══ Records for processing ══

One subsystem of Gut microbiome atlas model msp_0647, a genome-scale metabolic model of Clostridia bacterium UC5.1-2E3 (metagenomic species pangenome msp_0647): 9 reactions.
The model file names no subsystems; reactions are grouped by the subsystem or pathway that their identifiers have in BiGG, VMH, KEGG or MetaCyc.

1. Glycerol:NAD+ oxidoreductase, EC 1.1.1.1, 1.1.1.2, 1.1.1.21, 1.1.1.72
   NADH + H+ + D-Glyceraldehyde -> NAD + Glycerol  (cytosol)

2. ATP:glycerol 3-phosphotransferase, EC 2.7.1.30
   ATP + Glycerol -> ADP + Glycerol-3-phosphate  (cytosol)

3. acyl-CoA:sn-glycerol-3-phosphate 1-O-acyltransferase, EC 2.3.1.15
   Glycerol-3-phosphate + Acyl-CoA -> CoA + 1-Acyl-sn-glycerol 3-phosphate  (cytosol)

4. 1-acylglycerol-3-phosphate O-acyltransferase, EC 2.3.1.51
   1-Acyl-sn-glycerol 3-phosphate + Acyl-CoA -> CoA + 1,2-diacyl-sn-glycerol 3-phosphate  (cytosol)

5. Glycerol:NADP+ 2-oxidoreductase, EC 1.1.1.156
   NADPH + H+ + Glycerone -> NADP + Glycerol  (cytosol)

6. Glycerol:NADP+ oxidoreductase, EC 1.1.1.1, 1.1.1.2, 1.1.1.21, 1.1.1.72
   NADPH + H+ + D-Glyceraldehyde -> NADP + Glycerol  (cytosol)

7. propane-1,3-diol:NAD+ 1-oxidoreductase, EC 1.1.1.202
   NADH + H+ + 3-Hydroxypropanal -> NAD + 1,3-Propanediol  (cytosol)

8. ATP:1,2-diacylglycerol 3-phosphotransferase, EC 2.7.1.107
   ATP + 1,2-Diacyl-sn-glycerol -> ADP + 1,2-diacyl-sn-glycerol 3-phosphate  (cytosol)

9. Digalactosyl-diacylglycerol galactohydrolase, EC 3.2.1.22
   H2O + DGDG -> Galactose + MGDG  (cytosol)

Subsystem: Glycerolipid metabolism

═══
══ Records for processing ══

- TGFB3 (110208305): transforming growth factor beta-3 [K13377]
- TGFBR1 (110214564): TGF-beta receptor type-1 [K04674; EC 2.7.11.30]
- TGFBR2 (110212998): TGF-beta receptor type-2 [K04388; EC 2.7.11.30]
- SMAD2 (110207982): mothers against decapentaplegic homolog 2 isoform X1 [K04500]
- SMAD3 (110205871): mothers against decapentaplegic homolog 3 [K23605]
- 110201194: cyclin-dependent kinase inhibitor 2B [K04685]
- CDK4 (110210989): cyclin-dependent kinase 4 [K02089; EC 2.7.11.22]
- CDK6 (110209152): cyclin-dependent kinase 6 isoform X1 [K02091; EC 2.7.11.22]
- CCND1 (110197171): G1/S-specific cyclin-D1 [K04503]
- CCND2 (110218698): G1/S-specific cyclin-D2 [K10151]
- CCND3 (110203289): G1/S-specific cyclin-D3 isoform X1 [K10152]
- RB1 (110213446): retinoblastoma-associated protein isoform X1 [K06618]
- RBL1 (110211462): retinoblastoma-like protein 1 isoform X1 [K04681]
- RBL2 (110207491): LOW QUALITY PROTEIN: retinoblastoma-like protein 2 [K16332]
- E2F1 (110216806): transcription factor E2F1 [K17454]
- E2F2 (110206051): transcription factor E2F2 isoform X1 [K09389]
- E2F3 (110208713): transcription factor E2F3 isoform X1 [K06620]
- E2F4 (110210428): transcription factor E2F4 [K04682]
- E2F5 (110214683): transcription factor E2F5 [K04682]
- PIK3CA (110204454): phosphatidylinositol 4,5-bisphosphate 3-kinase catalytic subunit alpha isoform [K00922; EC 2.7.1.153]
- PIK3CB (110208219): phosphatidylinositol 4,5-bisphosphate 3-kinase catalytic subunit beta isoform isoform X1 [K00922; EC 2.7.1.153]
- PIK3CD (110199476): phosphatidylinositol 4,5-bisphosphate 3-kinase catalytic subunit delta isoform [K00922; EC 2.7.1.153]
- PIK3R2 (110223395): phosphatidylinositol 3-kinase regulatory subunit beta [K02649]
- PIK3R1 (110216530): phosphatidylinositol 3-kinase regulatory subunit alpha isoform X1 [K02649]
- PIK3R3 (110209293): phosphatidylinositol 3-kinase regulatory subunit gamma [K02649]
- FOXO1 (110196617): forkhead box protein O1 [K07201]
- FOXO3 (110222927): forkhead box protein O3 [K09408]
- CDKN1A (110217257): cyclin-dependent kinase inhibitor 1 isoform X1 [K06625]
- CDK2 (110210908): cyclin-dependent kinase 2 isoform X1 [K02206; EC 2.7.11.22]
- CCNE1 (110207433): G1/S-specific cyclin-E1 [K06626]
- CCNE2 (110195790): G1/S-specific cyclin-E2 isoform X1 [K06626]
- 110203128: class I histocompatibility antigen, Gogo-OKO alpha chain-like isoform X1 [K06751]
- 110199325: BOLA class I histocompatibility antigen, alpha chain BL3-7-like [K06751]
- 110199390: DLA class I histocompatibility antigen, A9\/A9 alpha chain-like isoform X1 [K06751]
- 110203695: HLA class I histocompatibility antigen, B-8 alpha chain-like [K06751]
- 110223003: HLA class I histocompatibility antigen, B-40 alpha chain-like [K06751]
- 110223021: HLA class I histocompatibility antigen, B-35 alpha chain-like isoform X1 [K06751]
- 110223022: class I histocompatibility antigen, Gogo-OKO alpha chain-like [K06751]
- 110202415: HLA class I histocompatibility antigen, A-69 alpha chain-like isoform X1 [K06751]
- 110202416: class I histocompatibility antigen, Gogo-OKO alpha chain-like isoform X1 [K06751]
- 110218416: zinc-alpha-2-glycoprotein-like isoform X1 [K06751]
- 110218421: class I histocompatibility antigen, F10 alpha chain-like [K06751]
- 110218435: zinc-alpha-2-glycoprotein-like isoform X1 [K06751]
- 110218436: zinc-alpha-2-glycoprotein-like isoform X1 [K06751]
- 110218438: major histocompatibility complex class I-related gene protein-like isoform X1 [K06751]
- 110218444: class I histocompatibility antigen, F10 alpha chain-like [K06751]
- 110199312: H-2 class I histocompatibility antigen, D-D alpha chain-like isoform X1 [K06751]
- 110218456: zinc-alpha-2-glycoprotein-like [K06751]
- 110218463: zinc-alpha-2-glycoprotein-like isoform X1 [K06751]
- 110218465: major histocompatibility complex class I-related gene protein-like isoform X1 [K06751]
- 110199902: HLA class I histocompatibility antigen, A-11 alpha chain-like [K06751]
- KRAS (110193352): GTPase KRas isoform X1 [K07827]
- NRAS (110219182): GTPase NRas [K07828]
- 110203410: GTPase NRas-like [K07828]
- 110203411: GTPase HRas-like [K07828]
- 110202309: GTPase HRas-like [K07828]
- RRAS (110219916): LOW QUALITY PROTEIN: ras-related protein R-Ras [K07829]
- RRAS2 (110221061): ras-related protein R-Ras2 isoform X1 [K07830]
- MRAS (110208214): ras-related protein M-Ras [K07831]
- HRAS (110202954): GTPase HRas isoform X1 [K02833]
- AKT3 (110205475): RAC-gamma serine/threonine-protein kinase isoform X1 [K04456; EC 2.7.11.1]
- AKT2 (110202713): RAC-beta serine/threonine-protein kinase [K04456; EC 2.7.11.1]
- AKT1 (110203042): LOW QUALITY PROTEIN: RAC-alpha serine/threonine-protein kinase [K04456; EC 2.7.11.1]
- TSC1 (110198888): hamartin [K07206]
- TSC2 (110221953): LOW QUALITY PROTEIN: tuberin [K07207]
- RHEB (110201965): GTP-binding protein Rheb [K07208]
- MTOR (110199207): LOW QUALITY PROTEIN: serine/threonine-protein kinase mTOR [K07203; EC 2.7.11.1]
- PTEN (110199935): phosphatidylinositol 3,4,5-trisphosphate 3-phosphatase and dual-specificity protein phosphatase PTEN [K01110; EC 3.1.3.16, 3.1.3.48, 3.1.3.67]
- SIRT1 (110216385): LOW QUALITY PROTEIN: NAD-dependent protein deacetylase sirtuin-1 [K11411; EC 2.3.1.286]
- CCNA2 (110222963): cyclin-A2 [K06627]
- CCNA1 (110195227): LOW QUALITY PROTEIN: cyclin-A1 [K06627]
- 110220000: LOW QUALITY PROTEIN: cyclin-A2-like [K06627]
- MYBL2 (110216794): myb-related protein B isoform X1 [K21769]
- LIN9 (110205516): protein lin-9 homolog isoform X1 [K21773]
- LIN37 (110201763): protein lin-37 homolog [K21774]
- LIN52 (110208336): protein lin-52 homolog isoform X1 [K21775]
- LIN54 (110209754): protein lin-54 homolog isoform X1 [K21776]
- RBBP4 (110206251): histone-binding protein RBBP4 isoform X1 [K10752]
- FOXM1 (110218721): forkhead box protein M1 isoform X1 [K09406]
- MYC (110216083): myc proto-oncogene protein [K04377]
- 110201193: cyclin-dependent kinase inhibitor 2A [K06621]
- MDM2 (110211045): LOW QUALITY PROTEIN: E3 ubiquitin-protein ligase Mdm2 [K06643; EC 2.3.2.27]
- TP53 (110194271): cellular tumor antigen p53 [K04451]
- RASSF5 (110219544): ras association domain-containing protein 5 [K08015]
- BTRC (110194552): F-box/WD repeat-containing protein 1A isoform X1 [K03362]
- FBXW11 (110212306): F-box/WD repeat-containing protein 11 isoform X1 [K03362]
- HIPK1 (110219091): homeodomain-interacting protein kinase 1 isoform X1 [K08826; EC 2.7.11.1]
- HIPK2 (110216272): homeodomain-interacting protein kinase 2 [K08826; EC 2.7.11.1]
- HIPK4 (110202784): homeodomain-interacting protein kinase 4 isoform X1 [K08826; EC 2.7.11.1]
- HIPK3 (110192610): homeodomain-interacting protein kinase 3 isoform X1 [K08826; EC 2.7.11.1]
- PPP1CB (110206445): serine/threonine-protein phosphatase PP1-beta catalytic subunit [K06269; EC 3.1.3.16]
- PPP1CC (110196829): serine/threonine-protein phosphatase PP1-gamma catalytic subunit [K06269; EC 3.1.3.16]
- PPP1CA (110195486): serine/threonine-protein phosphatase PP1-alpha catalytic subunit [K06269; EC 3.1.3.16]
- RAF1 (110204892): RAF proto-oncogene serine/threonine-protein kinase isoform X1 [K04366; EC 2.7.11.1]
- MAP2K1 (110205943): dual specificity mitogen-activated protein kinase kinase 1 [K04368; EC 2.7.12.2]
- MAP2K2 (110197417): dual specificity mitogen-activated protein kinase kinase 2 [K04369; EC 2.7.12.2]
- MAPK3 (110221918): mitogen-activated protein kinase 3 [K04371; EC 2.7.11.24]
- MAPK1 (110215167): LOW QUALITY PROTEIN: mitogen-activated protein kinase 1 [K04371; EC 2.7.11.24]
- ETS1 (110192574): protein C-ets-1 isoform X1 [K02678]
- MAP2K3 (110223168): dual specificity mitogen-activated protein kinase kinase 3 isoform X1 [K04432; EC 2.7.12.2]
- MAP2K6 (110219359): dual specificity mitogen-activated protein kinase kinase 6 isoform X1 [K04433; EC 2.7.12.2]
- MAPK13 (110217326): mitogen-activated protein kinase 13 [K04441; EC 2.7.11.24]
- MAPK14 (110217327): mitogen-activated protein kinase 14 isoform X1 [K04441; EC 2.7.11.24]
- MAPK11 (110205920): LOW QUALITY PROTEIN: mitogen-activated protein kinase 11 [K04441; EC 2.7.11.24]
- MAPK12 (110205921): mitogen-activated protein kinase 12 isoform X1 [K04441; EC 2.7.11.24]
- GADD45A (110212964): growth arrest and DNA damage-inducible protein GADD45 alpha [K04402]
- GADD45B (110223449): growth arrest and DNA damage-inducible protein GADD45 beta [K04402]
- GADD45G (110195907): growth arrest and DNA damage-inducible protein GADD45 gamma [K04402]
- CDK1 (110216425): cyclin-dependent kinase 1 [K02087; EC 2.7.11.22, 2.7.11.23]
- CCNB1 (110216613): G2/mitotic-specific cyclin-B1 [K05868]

═══

Exercise prompt -
Take the listing above and repeat exactly the lines from the one containing "- AKT2 (110202713): RAC-beta" through the one containing "- RHEB (110201965): GTP-binding", both included.

Exercise response -
- AKT2 (110202713): RAC-beta serine/threonine-protein kinase [K04456; EC 2.7.11.1]
- AKT1 (110203042): LOW QUALITY PROTEIN: RAC-alpha serine/threonine-protein kinase [K04456; EC 2.7.11.1]
- TSC1 (110198888): hamartin [K07206]
- TSC2 (110221953): LOW QUALITY PROTEIN: tuberin [K07207]
- RHEB (110201965): GTP-binding protein Rheb [K07208]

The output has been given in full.